Work task
Set down exactly the lines in the records below that run from the line with "- VLCFA + CoA-SH" to the line with "- NAD+ + bHBA", inclusive, and nothing more.

Records shown
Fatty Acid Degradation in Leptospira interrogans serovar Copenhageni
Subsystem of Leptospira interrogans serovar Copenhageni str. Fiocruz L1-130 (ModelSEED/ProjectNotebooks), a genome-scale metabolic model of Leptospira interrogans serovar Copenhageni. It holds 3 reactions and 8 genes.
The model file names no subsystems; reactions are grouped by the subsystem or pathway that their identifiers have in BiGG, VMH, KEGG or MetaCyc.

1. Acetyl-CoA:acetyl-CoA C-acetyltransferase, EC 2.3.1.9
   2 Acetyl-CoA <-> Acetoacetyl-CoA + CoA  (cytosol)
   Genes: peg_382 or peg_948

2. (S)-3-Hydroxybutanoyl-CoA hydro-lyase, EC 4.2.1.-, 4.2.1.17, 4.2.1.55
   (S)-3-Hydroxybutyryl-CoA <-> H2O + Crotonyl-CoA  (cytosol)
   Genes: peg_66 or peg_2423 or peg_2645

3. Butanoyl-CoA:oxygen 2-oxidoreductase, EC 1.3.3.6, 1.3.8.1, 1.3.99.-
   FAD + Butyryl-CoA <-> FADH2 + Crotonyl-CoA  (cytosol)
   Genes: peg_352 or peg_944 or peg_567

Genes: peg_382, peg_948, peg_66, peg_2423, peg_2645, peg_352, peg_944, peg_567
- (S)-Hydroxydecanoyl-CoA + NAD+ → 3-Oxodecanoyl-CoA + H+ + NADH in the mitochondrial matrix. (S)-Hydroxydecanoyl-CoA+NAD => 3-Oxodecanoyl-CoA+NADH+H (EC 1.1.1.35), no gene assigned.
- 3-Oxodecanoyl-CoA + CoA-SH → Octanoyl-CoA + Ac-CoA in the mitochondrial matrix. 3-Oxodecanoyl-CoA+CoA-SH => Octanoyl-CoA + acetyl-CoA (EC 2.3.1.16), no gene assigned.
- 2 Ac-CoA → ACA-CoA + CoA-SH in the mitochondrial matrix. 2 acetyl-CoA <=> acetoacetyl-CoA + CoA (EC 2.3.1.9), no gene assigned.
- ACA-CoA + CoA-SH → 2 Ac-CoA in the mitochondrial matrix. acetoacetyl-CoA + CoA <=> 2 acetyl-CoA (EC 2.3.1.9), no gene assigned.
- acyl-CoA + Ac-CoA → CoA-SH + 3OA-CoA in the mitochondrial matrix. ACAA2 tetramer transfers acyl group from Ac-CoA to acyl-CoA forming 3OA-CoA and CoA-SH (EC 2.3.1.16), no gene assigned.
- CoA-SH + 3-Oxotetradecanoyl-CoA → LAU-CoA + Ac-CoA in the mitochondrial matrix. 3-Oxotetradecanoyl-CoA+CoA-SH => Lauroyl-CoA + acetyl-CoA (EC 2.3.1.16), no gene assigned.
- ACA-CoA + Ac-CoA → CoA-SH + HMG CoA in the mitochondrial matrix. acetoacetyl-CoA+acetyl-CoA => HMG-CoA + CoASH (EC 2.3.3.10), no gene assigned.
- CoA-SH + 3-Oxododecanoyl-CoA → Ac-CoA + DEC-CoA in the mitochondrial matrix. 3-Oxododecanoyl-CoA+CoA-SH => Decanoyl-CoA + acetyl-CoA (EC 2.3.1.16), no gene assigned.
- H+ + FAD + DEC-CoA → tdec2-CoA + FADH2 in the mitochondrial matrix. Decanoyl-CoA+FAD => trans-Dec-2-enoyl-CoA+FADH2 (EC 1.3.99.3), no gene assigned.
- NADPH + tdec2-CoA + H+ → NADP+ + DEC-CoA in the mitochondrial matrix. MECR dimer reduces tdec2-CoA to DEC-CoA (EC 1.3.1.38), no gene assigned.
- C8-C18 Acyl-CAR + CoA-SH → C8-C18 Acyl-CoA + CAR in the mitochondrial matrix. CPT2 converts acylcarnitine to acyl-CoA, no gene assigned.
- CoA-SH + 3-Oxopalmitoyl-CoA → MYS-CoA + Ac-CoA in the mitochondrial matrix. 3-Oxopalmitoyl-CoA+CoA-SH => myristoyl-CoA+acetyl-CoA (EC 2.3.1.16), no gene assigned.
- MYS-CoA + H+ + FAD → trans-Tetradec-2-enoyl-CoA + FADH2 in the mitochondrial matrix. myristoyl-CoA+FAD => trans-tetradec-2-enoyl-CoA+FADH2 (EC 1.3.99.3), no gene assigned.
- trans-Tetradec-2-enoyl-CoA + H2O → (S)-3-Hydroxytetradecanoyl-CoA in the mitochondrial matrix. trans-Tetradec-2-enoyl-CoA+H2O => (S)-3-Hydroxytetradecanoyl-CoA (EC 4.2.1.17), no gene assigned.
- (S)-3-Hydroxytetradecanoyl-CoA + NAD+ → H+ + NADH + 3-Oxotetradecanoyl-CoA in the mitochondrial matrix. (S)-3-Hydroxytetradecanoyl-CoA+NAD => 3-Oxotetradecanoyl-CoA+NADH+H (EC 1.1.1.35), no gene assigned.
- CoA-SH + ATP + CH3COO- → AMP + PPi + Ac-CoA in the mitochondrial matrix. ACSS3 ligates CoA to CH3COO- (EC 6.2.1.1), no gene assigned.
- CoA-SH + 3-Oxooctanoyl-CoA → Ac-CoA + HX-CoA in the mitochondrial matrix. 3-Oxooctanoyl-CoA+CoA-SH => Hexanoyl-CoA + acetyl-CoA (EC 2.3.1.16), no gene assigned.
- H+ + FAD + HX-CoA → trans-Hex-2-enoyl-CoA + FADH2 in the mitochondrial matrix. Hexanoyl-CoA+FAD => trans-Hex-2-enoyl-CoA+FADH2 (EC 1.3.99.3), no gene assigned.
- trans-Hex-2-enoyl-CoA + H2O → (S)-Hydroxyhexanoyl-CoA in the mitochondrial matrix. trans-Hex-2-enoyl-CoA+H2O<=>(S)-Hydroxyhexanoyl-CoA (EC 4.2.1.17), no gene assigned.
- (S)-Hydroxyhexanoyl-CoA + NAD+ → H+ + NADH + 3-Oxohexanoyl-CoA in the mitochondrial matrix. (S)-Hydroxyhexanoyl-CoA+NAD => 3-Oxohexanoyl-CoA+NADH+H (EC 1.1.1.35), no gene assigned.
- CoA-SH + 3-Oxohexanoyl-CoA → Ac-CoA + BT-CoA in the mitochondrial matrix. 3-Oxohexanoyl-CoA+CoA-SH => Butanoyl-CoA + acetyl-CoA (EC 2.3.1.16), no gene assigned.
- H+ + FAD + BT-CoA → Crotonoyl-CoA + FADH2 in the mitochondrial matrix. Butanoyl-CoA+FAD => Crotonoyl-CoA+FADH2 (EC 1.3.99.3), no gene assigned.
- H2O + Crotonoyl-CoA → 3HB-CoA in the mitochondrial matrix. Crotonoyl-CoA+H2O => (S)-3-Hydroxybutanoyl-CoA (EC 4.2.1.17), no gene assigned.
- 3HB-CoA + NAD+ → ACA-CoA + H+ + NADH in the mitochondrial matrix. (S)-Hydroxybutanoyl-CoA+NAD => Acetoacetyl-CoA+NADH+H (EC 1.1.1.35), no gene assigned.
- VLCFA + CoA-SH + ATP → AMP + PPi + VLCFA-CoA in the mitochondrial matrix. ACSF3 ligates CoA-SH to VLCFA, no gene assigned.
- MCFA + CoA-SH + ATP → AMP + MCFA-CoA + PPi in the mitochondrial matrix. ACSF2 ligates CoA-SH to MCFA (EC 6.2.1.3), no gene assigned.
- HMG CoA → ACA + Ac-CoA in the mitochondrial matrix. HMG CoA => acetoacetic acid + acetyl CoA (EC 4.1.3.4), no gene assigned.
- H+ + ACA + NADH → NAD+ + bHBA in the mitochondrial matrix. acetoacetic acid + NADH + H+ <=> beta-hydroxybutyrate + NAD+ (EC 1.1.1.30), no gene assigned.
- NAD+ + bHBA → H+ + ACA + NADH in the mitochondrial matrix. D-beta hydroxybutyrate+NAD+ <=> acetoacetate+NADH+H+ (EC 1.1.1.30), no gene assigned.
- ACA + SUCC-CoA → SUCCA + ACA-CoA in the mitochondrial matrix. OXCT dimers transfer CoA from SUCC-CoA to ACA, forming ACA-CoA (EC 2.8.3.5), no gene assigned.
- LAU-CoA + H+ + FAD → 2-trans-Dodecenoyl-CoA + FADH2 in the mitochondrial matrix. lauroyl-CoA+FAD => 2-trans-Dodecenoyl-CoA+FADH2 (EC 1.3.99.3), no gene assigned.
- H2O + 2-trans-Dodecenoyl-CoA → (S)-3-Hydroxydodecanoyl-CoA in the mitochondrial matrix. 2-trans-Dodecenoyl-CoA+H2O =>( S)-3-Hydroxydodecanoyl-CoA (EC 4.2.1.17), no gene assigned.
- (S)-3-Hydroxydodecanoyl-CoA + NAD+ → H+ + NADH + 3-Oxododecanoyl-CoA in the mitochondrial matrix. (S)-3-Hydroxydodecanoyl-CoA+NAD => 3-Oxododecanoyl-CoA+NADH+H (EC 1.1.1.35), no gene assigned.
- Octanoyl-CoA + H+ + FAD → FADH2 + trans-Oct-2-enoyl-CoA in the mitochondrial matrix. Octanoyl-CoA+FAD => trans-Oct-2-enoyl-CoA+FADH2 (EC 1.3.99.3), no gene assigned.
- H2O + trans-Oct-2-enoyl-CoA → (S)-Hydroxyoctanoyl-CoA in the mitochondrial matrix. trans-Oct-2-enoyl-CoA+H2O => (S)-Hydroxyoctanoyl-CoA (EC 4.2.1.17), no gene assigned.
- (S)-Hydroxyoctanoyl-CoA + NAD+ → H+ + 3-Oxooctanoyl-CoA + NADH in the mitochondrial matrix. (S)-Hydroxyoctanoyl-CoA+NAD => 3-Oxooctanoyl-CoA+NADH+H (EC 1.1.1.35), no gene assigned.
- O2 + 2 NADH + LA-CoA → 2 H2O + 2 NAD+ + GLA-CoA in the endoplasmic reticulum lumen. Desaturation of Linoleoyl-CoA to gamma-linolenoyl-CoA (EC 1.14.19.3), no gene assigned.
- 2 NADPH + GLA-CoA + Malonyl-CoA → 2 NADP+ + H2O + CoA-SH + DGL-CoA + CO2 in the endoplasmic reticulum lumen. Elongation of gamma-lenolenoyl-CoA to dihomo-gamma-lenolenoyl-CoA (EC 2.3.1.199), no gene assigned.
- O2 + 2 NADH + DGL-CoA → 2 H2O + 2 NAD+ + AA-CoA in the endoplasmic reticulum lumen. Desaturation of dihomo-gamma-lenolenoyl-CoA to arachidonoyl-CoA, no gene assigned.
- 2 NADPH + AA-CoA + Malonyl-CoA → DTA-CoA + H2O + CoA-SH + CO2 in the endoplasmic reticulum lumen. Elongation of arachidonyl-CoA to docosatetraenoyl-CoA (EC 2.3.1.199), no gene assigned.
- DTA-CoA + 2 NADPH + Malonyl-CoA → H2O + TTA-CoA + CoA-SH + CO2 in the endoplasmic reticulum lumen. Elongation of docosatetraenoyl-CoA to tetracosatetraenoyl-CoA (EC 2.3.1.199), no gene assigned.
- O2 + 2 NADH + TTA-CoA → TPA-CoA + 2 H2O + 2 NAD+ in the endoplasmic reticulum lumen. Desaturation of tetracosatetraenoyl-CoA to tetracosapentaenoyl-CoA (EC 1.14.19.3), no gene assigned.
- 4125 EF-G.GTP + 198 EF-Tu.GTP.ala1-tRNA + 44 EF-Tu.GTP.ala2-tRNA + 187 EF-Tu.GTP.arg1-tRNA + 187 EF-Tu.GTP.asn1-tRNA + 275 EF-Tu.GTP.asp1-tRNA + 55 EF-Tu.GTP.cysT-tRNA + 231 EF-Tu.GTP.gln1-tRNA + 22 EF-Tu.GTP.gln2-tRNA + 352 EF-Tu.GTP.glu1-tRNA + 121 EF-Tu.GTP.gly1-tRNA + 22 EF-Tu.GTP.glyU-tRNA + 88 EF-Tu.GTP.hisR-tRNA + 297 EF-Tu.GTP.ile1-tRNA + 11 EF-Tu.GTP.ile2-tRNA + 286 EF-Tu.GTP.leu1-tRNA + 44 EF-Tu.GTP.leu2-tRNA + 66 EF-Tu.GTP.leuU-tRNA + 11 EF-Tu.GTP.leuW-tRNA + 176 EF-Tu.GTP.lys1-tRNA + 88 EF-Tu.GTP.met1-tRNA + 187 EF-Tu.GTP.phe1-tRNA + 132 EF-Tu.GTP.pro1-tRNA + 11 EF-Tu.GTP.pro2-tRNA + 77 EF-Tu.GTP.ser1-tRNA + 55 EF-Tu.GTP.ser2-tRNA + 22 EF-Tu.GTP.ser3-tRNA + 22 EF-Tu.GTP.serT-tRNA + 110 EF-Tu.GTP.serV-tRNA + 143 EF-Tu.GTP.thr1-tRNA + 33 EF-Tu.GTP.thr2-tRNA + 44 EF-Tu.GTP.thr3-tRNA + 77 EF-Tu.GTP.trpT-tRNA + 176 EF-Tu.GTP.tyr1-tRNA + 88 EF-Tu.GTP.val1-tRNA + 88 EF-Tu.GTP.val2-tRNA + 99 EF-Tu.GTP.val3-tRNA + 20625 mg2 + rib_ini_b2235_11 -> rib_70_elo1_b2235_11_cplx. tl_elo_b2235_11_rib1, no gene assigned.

Problem solution
- VLCFA + CoA-SH + ATP → AMP + PPi + VLCFA-CoA in the mitochondrial matrix. ACSF3 ligates CoA-SH to VLCFA, no gene assigned.
- MCFA + CoA-SH + ATP → AMP + MCFA-CoA + PPi in the mitochondrial matrix. ACSF2 ligates CoA-SH to MCFA (EC 6.2.1.3), no gene assigned.
- HMG CoA → ACA + Ac-CoA in the mitochondrial matrix. HMG CoA => acetoacetic acid + acetyl CoA (EC 4.1.3.4), no gene assigned.
- H+ + ACA + NADH → NAD+ + bHBA in the mitochondrial matrix. acetoacetic acid + NADH + H+ <=> beta-hydroxybutyrate + NAD+ (EC 1.1.1.30), no gene assigned.
- NAD+ + bHBA → H+ + ACA + NADH in the mitochondrial matrix. D-beta hydroxybutyrate+NAD+ <=> acetoacetate+NADH+H+ (EC 1.1.1.30), no gene assigned.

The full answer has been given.